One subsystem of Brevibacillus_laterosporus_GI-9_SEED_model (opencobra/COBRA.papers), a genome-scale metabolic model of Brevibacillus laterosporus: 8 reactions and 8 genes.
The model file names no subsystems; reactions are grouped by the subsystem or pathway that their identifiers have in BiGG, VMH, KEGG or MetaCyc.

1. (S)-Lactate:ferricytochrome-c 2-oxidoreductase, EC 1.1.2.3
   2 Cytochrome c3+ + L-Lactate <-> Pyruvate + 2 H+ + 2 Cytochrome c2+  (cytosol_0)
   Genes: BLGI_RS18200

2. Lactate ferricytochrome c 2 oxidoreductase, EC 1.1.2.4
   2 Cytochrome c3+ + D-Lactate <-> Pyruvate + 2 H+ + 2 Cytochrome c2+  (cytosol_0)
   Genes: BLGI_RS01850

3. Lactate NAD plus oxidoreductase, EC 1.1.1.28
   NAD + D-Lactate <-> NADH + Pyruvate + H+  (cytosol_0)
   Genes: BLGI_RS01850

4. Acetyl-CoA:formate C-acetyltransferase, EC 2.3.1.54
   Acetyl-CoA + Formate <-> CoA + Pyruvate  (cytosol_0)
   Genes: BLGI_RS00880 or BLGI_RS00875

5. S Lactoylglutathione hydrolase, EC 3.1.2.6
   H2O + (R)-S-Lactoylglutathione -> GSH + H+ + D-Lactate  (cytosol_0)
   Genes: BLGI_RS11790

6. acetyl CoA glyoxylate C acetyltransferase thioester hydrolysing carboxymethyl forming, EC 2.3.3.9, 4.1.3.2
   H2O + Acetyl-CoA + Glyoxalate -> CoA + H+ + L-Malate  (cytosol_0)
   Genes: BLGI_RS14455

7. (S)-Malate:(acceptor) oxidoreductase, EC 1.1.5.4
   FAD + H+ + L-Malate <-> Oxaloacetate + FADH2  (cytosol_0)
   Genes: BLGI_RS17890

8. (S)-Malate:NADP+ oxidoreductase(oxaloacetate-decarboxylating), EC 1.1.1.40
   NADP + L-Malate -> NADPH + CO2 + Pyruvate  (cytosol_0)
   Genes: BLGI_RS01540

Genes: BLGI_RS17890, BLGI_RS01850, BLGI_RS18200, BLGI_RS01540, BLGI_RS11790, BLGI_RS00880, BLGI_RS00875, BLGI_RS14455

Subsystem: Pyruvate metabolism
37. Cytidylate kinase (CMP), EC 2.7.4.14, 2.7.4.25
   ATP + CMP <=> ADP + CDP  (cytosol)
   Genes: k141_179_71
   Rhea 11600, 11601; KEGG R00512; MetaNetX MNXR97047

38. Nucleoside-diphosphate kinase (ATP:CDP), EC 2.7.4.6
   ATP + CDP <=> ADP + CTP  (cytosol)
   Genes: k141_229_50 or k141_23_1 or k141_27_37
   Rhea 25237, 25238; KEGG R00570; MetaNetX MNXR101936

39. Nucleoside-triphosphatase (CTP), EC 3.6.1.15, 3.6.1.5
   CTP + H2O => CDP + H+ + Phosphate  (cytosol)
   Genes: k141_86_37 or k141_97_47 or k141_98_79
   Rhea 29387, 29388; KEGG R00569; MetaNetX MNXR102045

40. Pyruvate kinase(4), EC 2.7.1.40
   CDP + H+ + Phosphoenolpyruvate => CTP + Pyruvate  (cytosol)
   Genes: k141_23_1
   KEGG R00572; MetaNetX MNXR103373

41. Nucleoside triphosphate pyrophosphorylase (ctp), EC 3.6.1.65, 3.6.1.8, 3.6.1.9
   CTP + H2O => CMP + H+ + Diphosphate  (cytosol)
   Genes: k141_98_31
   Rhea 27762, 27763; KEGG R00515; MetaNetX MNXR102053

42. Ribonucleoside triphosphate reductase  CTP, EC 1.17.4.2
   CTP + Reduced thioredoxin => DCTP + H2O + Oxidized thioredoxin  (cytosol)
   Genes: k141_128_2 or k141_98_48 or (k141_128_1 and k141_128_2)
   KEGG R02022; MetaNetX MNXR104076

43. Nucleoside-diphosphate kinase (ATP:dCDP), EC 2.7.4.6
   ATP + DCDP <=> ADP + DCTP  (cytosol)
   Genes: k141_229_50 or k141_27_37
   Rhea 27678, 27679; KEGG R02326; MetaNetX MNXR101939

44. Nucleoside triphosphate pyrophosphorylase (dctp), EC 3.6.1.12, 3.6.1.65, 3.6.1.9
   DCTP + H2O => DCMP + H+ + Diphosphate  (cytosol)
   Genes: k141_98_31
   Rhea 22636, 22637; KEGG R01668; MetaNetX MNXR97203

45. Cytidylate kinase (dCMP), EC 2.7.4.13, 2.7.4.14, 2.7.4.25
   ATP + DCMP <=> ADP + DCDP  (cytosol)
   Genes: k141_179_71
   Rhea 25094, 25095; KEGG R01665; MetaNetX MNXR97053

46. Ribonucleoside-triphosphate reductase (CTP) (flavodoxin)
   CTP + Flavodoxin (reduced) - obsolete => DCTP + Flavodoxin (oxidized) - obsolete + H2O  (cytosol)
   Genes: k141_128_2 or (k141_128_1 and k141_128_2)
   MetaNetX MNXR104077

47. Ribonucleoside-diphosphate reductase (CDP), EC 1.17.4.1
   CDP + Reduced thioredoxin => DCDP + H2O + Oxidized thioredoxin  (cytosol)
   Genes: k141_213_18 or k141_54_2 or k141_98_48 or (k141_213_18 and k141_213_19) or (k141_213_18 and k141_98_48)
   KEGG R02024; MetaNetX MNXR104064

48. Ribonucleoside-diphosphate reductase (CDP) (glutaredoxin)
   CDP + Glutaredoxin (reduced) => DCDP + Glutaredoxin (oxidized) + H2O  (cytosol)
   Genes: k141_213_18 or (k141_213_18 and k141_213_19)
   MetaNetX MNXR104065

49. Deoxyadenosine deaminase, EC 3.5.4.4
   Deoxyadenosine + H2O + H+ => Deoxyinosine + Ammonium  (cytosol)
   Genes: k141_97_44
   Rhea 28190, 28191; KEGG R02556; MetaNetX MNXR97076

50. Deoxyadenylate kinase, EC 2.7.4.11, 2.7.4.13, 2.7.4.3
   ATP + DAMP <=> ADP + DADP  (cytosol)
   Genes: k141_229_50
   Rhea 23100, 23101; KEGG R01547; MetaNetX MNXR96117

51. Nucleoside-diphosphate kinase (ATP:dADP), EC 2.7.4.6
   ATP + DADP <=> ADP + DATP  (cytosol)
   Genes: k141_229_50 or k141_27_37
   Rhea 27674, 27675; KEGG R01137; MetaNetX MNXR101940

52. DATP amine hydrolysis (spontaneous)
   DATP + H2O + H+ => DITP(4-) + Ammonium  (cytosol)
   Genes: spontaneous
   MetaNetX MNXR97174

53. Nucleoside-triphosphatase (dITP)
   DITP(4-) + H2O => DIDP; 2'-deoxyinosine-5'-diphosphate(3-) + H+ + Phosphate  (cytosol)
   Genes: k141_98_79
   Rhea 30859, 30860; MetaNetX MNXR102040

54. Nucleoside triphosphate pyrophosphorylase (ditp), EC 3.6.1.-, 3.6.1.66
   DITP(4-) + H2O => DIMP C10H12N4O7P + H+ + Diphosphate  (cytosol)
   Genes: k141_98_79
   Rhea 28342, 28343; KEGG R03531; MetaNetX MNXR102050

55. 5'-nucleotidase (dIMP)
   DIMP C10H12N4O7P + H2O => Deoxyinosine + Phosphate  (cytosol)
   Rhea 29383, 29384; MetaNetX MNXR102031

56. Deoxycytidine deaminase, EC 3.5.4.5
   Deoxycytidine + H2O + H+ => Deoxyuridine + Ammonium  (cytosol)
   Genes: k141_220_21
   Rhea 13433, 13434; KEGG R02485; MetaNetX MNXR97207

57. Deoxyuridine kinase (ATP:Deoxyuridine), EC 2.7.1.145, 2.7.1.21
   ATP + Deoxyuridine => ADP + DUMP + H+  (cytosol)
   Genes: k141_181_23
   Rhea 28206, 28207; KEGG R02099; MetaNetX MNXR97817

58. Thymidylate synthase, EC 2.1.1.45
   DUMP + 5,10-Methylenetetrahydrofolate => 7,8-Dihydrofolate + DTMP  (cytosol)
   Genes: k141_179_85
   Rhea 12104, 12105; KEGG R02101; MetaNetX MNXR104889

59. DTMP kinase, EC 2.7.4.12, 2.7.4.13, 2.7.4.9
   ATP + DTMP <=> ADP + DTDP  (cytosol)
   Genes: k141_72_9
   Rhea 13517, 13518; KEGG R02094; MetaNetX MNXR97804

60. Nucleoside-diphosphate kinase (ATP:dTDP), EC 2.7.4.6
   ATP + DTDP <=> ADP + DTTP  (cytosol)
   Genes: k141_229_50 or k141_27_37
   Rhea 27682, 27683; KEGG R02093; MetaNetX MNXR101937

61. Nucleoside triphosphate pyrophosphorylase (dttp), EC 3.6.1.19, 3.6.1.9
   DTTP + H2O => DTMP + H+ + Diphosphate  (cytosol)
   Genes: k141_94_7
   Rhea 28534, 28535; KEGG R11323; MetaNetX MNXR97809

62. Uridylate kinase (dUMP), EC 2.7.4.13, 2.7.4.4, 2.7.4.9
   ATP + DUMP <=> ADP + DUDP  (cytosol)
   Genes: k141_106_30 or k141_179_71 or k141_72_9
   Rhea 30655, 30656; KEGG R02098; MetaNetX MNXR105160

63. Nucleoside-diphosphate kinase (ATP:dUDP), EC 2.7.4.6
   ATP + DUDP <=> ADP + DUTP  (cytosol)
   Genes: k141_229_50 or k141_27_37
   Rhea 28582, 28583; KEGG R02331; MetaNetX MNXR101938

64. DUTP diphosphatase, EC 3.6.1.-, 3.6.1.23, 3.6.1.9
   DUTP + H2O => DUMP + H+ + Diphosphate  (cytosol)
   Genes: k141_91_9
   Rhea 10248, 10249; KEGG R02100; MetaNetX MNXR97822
^^^^^^^^
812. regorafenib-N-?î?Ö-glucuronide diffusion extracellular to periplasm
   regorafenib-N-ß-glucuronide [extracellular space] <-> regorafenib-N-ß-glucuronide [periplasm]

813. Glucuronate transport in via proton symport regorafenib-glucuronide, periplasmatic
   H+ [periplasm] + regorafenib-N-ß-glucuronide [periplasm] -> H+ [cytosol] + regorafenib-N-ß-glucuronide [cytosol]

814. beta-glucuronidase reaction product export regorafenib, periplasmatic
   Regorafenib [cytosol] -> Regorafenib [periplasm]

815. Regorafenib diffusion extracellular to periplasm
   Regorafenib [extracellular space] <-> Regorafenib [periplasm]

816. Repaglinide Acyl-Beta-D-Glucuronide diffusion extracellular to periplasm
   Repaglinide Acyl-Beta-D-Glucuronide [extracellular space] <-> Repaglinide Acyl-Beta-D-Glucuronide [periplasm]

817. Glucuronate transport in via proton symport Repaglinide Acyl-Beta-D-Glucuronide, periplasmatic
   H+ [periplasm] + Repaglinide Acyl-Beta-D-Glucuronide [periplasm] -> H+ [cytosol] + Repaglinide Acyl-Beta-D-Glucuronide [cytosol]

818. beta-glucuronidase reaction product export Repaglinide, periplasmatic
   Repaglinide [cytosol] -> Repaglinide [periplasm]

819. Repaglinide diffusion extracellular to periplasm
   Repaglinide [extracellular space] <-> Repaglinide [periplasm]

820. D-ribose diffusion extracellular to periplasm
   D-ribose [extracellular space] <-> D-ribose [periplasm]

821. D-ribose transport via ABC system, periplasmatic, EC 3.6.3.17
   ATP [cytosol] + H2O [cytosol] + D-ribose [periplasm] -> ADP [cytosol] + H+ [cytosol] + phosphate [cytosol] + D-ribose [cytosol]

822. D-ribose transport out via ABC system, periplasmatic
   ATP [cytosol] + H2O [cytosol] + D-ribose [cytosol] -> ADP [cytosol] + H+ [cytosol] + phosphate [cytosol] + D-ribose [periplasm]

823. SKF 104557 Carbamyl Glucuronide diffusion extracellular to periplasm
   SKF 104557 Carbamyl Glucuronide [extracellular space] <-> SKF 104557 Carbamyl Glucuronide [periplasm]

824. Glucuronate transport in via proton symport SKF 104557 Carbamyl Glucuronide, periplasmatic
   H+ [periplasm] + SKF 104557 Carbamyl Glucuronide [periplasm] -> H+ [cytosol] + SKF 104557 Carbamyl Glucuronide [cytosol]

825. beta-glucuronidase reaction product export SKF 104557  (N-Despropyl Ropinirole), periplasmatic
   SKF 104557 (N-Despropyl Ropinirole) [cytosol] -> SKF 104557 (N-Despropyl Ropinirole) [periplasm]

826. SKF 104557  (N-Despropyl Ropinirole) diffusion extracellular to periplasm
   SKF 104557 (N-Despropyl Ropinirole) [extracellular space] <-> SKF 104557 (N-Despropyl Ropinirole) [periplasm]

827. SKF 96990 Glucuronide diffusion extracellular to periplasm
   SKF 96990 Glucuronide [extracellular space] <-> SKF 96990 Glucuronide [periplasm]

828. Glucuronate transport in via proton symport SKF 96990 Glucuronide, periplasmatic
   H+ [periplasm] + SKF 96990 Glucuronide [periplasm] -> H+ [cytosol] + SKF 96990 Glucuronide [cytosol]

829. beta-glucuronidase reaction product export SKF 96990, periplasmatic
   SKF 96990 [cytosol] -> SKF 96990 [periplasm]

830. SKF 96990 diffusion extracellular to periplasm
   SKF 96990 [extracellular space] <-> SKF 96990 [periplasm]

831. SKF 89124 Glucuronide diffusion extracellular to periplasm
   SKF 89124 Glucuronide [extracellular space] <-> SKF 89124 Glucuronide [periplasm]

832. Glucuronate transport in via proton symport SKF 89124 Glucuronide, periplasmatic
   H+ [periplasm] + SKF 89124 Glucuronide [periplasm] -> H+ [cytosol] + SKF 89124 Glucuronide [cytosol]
^^^^^^^^
WHAT THIS TASK INVOLVES ▸
Within the material above, output exactly the lines from the one with "H+ [periplasm] + regorafenib-N-ß-glucuronide" through the one with "Repaglinide [cytosol] ->", end lines included, and nothing besides.

TASK ANSWER ▸
   H+ [periplasm] + regorafenib-N-ß-glucuronide [periplasm] -> H+ [cytosol] + regorafenib-N-ß-glucuronide [cytosol]

814. beta-glucuronidase reaction product export regorafenib, periplasmatic
   Regorafenib [cytosol] -> Regorafenib [periplasm]

815. Regorafenib diffusion extracellular to periplasm
   Regorafenib [extracellular space] <-> Regorafenib [periplasm]

816. Repaglinide Acyl-Beta-D-Glucuronide diffusion extracellular to periplasm
   Repaglinide Acyl-Beta-D-Glucuronide [extracellular space] <-> Repaglinide Acyl-Beta-D-Glucuronide [periplasm]

817. Glucuronate transport in via proton symport Repaglinide Acyl-Beta-D-Glucuronide, periplasmatic
   H+ [periplasm] + Repaglinide Acyl-Beta-D-Glucuronide [periplasm] -> H+ [cytosol] + Repaglinide Acyl-Beta-D-Glucuronide [cytosol]

818. beta-glucuronidase reaction product export Repaglinide, periplasmatic
   Repaglinide [cytosol] -> Repaglinide [periplasm]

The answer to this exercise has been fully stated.